Wood uses the opening chapters of her novel both to establish Isabel’s virtue and to foreshadow her eventual moral downfall. Throughout the novel, the narrator often directly addresses a reader (most often presumed to be a woman), framing various plot points with explicitly moralizing and didactic messaging. This narrative technique anticipates potential moral objection to a plot depicting sexual “impropriety,” portraying Isabel’s story as a cautionary tale. In the opening chapters, the narrator advises readers to “admire and love [Isabel] whilst you may” (51), implying that her subsequent choices will render sympathy impossible (though this is not ultimately the novel’s attitude toward her).
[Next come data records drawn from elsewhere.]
PreQ1 biosynthesis, GTP => 7-Aminomethyl-7-deazaguanine (module M00988, complete in this genome):
Step 1: GTP <=> Formamidopyrimidine nucleoside triphosphate. GTP + H2O <=> Formamidopyrimidine nucleoside triphosphate (R00428, EC 3.5.4.16). Catalysed by GTP cyclohydrolase IA: folE (HPKB_0896); GTP cyclohydrolase I: HPKB_0931.
Step 2: Formamidopyrimidine nucleoside triphosphate <=> 2,5-Diaminopyrimidine nucleoside triphosphate. Formamidopyrimidine nucleoside triphosphate + H2O <=> 2,5-Diaminopyrimidine nucleoside triphosphate + Formate (R05046, EC 3.5.4.16). Catalysed by GTP cyclohydrolase IA: folE; GTP cyclohydrolase I: HPKB_0931.
Step 3: 2,5-Diaminopyrimidine nucleoside triphosphate <=> 2,5-Diamino-6-(5'-triphosphoryl-3',4'-trihydroxy-2'-oxopentyl)-amino-4-oxopyrimidine (R05048, EC 3.5.4.16). Catalysed by GTP cyclohydrolase IA: folE; GTP cyclohydrolase I: HPKB_0931.
Step 4: 2,5-Diamino-6-(5'-triphosphoryl-3',4'-trihydroxy-2'-oxopentyl)-amino-4-oxopyrimidine <=> 7,8-Dihydroneopterin 3'-triphosphate. 7,8-Dihydroneopterin 3'-triphosphate + H2O <=> 2,5-Diamino-6-(5'-triphosphoryl-3',4'-trihydroxy-2'-oxopentyl)-amino-4-oxopyrimidine (R04639, EC 3.5.4.16). Catalysed by GTP cyclohydrolase IA: folE; GTP cyclohydrolase I: HPKB_0931.
Step 5: 7,8-Dihydroneopterin 3'-triphosphate <=> 6-Carboxy-5,6,7,8-tetrahydropterin. 7,8-Dihydroneopterin 3'-triphosphate + H2O <=> 6-Carboxy-5,6,7,8-tetrahydropterin + Acetaldehyde + Triphosphate (R09959, EC 4.1.2.50). Catalysed by 6-pyruvoyltetrahydropterin/6-carboxytetrahydropterin synthase: HPKB_0900.
Step 6: 6-Carboxy-5,6,7,8-tetrahydropterin <=> 7-Carboxy-7-carbaguanine. 6-Carboxy-5,6,7,8-tetrahydropterin <=> 7-Carboxy-7-carbaguanine + Ammonia (R10002, EC 4.3.99.3). Catalysed by 7-carboxy-7-deazaguanine synthase: HPKB_0901.
Step 7: 7-Carboxy-7-carbaguanine <=> 7-Cyano-7-carbaguanine. 2 ATP + Ammonia + 7-Carboxy-7-carbaguanine <=> 2 AMP + 2 Diphosphate + 7-Cyano-7-carbaguanine (R09978, EC 6.3.4.20). Catalysed by 7-cyano-7-deazaguanine synthase: HPKB_0704.
Step 8: 7-Cyano-7-carbaguanine <=> 7-Aminomethyl-7-carbaguanine. 7-Aminomethyl-7-carbaguanine + 2 NADP+ <=> 7-Cyano-7-carbaguanine + 2 NADPH + 2 H+ (R07605, EC 1.7.1.13). Catalysed by 7-cyano-7-deazaguanine reductase: HPKB_1312.

Shikimate pathway, phosphoenolpyruvate + erythrose-4P => chorismate (module M00022, complete in this genome):
Step 1: Phosphoenolpyruvate + D-Erythrose 4-phosphate <=> 2-Dehydro-3-deoxy-D-arabino-heptonate 7-phosphate. Phosphoenolpyruvate + D-Erythrose 4-phosphate + H2O <=> 2-Dehydro-3-deoxy-D-arabino-heptonate 7-phosphate + Orthophosphate (R01826, EC 2.5.1.54). Catalysed by 3-deoxy-7-phosphoheptulonate synthase: HPKB_0142.
Step 2: 2-Dehydro-3-deoxy-D-arabino-heptonate 7-phosphate <=> 3-Dehydroquinate. 2-Dehydro-3-deoxy-D-arabino-heptonate 7-phosphate <=> 3-Dehydroquinate + Orthophosphate (R03083, EC 4.2.3.4). Catalysed by 3-dehydroquinate synthase: aroB (HPKB_0294).
Step 3: 3-Dehydroquinate <=> 3-Dehydroshikimate. 3-Dehydroquinate <=> 3-Dehydroshikimate + H2O (R03084, EC 4.2.1.10). Catalysed by 3-dehydroquinate dehydratase II: HPKB_0414.
Step 4: 3-Dehydroshikimate <=> Shikimate. Shikimate + NADP+ <=> 3-Dehydroshikimate + NADPH + H+ (R02413, EC 1.1.1.25). Catalysed by shikimate dehydrogenase: aroE (HPKB_1184).
Step 5: Shikimate <=> Shikimate 3-phosphate. ATP + Shikimate <=> ADP + Shikimate 3-phosphate (R02412, EC 2.7.1.71). Catalysed by shikimate kinase: aroK (HPKB_0165).
Step 6: Shikimate 3-phosphate <=> 5-O-(1-Carboxyvinyl)-3-phosphoshikimate. Phosphoenolpyruvate + Shikimate 3-phosphate <=> Orthophosphate + 5-O-(1-Carboxyvinyl)-3-phosphoshikimate (R03460, EC 2.5.1.19). Catalysed by 3-phosphoshikimate 1-carboxyvinyltransferase: aroA (HPKB_0982).
Step 7: 5-O-(1-Carboxyvinyl)-3-phosphoshikimate <=> Chorismate. 5-O-(1-Carboxyvinyl)-3-phosphoshikimate <=> Chorismate + Orthophosphate (R01714, EC 4.2.3.5). Catalysed by chorismate synthase: aroC (HPKB_0681).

The depiction of Isabel as a “fallen woman”—i.e., a woman who has engaged in sex outside of marriage—is heightened by characterizing her as a sweet and virtuous young girl: She is loving to her father and shows compassion and empathy in her efforts to help Mr. Kane. Her father even affirms his confidence in Isabel to Archibald, commenting that there is “no fear that she will be decamping to Gretna Green” (48). Located just over the border between Scotland and England, this area was associated with clandestine marriages since couples would sometimes travel to Scotland to take advantage of laxer marriage regulations there. In her devotion, obedience, and compassion, Isabel is an apparent model of ideal Victorian womanhood. Besides rendering her fall more dramatic, this characterization complicates the often-rigid dichotomy Victorian society drew between “virtuous” and “impure” women.
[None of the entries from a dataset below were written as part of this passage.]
[Further reactions]
* Acetyl-CoA => Malonyl-CoA. ATP + Acetyl-CoA + HCO3- <=> ADP + Orthophosphate + Malonyl-CoA (R00742, EC 6.4.1.2). Catalysed by acetyl-CoA carboxylase, biotin carboxylase subunit: H175_ch2510, H175_ch4266; acetyl-CoA carboxylase carboxyl transferase subunit alpha: H175_ch3034, H175_ch4694; acetyl-CoA carboxylase carboxyl transferase subunit beta: H175_ch4695; acetyl-CoA carboxylase biotin carboxyl carrier protein: H175_ch2511, H175_ch4267.
* (S)-Methylmalonyl-CoA => (R)-Methylmalonyl-CoA. (R)-Methylmalonyl-CoA <=> (S)-Methylmalonyl-CoA (R02765, EC 5.1.99.1). Catalysed by methylmalonyl-CoA/ethylmalonyl-CoA epimerase: H175_ch1803.
* Crotonoyl-CoA <=> (S)-3-Hydroxybutanoyl-CoA. (S)-3-Hydroxybutanoyl-CoA <=> Crotonoyl-CoA + H2O (R03026, EC 4.2.1.150). Catalysed by short-chain-enoyl-CoA hydratase: H175_ch2513.
* (S)-3-Hydroxybutanoyl-CoA <=> Acetoacetyl-CoA. (S)-3-Hydroxybutanoyl-CoA + NAD+ <=> Acetoacetyl-CoA + NADH + H+ (R01975, EC 1.1.1.35). Catalysed by 3-hydroxyacyl-CoA dehydrogenase: H175_ch5148.
* Acetoacetyl-CoA <=> Acetyl-CoA. 2 Acetyl-CoA <=> CoA + Acetoacetyl-CoA (R00238, EC 2.3.1.9). Catalysed by acetyl-CoA C-acetyltransferase: H175_ch3632, H175_ch4095, H175_ch5473.
* Acetoacetyl-CoA <=> (R)-3-Hydroxybutanoyl-CoA. (R)-3-Hydroxybutanoyl-CoA + NADP+ <=> Acetoacetyl-CoA + NADPH + H+ (R01977, EC 1.1.1.36). Catalysed by acetoacetyl-CoA reductase: H175_ch1261.
* (R)-3-Hydroxybutanoyl-CoA <=> Crotonoyl-CoA. (R)-3-Hydroxybutanoyl-CoA <=> Crotonoyl-CoA + H2O (R03027, EC 4.2.1.55). Catalysed by 3-hydroxybutyryl-CoA dehydratase: H175_ch1257, H175_ch3248.
* (2S)-Ethylmalonyl-CoA <=> (2R)-Ethylmalonyl-CoA (R09979, EC 5.1.99.1). Catalysed by methylmalonyl-CoA/ethylmalonyl-CoA epimerase: H175_ch1803.
* Hydrogen peroxide => Oxygen. 2 Hydrogen peroxide <=> Oxygen + 2 H2O (R00009, EC 1.11.1.6). Catalysed by catalase: H175_ch0826, H175_ch1105, H175_ch3056, H175_ch4882.
* Glycine => L-Serine. 5,10-Methylenetetrahydrofolate + Glycine + H2O <=> Tetrahydrofolate + L-Serine (R00945, EC 2.1.2.1). Catalysed by glycine hydroxymethyltransferase: H175_ch5445.
* (S)-Malate <=> Pyruvate. (S)-Malate + NAD+ <=> Pyruvate + CO2 + NADH + H+ (R00214, EC 1.1.1.38). Catalysed by malate dehydrogenase (oxaloacetate-decarboxylating): H175_ch0504, H175_ch1698, H175_ch4697.
* Acetate => Acetyl-CoA. ATP + Acetate + CoA <=> AMP + Diphosphate + Acetyl-CoA (R00235, EC 6.2.1.1). Catalysed by acetyl-CoA synthetase: H175_ch2515, H175_ch4742, H175_ch4760.
* Formate + Tetrahydrofolate => 10-Formyltetrahydrofolate. Tetrahydrofolate + Formate + ATP <=> ADP + Orthophosphate + 10-Formyltetrahydrofolate (R00943, EC 6.3.4.3). Catalysed by formate--tetrahydrofolate ligase: H175_ch2081.
* Propanoyl-CoA => Propenoyl-CoA. Electron-transferring flavoprotein + Propanoyl-CoA <=> Reduced electron-transferring flavoprotein + Propenoyl-CoA (R04432, EC 1.3.8.1). Catalysed by butyryl-CoA dehydrogenase: H175_ch5470.
* Glycerone => Glycerone phosphate. ATP + Glycerone <=> ADP + Glycerone phosphate (R01011, EC 2.7.1.29). Catalysed by triose/dihydroxyacetone kinase / FAD-AMP lyase (cyclizing): H175_ch0925.
* Oxaloacetate => Phosphoenolpyruvate. ATP + Oxaloacetate <=> ADP + Phosphoenolpyruvate + CO2 (R00341, EC 4.1.1.49). Catalysed by phosphoenolpyruvate carboxykinase (ATP): H175_ch4867.
* Pyruvate => Acetyl-CoA. Pyruvate + CoA + NAD+ <=> Acetyl-CoA + CO2 + NADH + H+ (R00209, EC 1.2.1.104). Catalysed by pyruvate dehydrogenase E1 component subunit alpha: H175_ch4040; pyruvate dehydrogenase E1 component subunit beta: H175_ch4039; dihydrolipoyl dehydrogenase: H175_ch2814, H175_ch4037, H175_ch4245; pyruvate dehydrogenase E2 component (dihydrolipoyllysine-residue acetyltransferase): H175_ch2815, H175_ch4038.
* Butanoyl-CoA => Crotonoyl-CoA. Butanoyl-CoA + FAD <=> FADH2 + Crotonoyl-CoA (R01175, EC 1.3.8.1). Catalysed by butyryl-CoA dehydrogenase: H175_ch5470.
* (S)-3-Hydroxybutanoyl-CoA <=> Acetoacetyl-CoA. (S)-3-Hydroxybutanoyl-CoA + NADP+ <=> Acetoacetyl-CoA + NADPH + H+ (R01976, EC 1.1.1.157). Catalysed by 3-hydroxybutyryl-CoA dehydrogenase: H175_233p043, H175_ch5472.
* D-Glyceraldehyde 3-phosphate => 3-Phospho-D-glycerate. D-Glyceraldehyde 3-phosphate + NADP+ + H2O <=> 3-Phospho-D-glycerate + NADPH + H+ (R01058, EC 1.2.1.9). Catalysed by glyceraldehyde-3-phosphate dehydrogenase (NADP+): H175_ch0831.
* 2-Oxoglutarate => Succinyl-CoA. 2-Oxoglutarate + CoA + NAD+ <=> Succinyl-CoA + CO2 + NADH + H+ (R08549, EC 1.2.1.105). Catalysed by 2-oxoglutarate dehydrogenase E1 component: H175_ch1207; dihydrolipoyl dehydrogenase: H175_ch2814, H175_ch4037, H175_ch4245; 2-oxoglutarate dehydrogenase E2 component (dihydrolipoamide succinyltransferase): H175_ch1206.
* alpha-D-Glucose 6-phosphate <=> beta-D-Fructose 6-phosphate (R02740, EC 5.3.1.9). Catalysed by glucose-6-phosphate isomerase: H175_ch4984.
* L-Serine => Ammonia + Pyruvate. L-Serine <=> Pyruvate + Ammonia (R00220, EC 4.3.1.17). Catalysed by L-serine dehydratase: H175_328p161, H175_ch4220.
* Ammonia => Carbamoyl phosphate. ATP + Ammonia + HCO3- <=> ADP + Carbamoyl phosphate + H2O (R00150, EC 2.7.2.2). Catalysed by carbamate kinase: H175_ch0353.
* Formate => CO2. Formate + NAD+ <=> H+ + CO2 + NADH (R00519, EC 1.17.1.9). Catalysed by formate dehydrogenase major subunit: H175_ch0515, H175_ch3575.
* D-Gluconic acid => 6-Phospho-D-gluconate. ATP + D-Gluconic acid <=> ADP + 6-Phospho-D-gluconate (R01737, EC 2.7.1.12). Catalysed by gluconokinase: H175_ch2223.
* Formamide => Formate + Ammonia. Formamide + H2O <=> Formate + Ammonia (R00524, EC 3.5.1.49). Catalysed by formamidase: H175_ch4005.
* Links beta-D-Glucose and D-Glucono-1,5-lactone. beta-D-Glucose + NAD+ <=> D-Glucono-1,5-lactone + NADH + H+ (R01520, EC 1.1.1.47). Catalysed by glucose 1-dehydrogenase: H175_ch4816.
* Links beta-D-Glucose and D-Glucono-1,5-lactone. beta-D-Glucose + NADP+ <=> D-Glucono-1,5-lactone + NADPH + H+ (R01521, EC 1.1.1.47). Catalysed by glucose 1-dehydrogenase: H175_ch4816.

Along with beginning to develop the plotline about Isabel and her romantic relationships, the opening chapters also introduce the closely intertwined plotline surrounding Richard Hare, the murder of Hallijohn, and associated False Perceptions of Innocence and Guilt. Richard experiences a trajectory that is the inversion of Isabel’s experiences: While she begins innocent and eventually experiences a moral downfall, Richard first appears as a fugitive who has been ostracized from his community and disowned by his own father. His arc moves him from (presumed) guilt to innocence. The context of the murder also provides thematic connections to Isabel’s storyline. The crime results from a confrontation between one of Afy’s suitors and her father, and the confusion over who is at fault stems from the fact that Afy was romantically involved with multiple men at the same time (Richard and the man known as Thorn, later revealed to be Francis). The murder shows the violent and destructive consequences that can result from a woman’s sexual indiscretions, setting the stage for Isabel’s subsequent fateful decisions.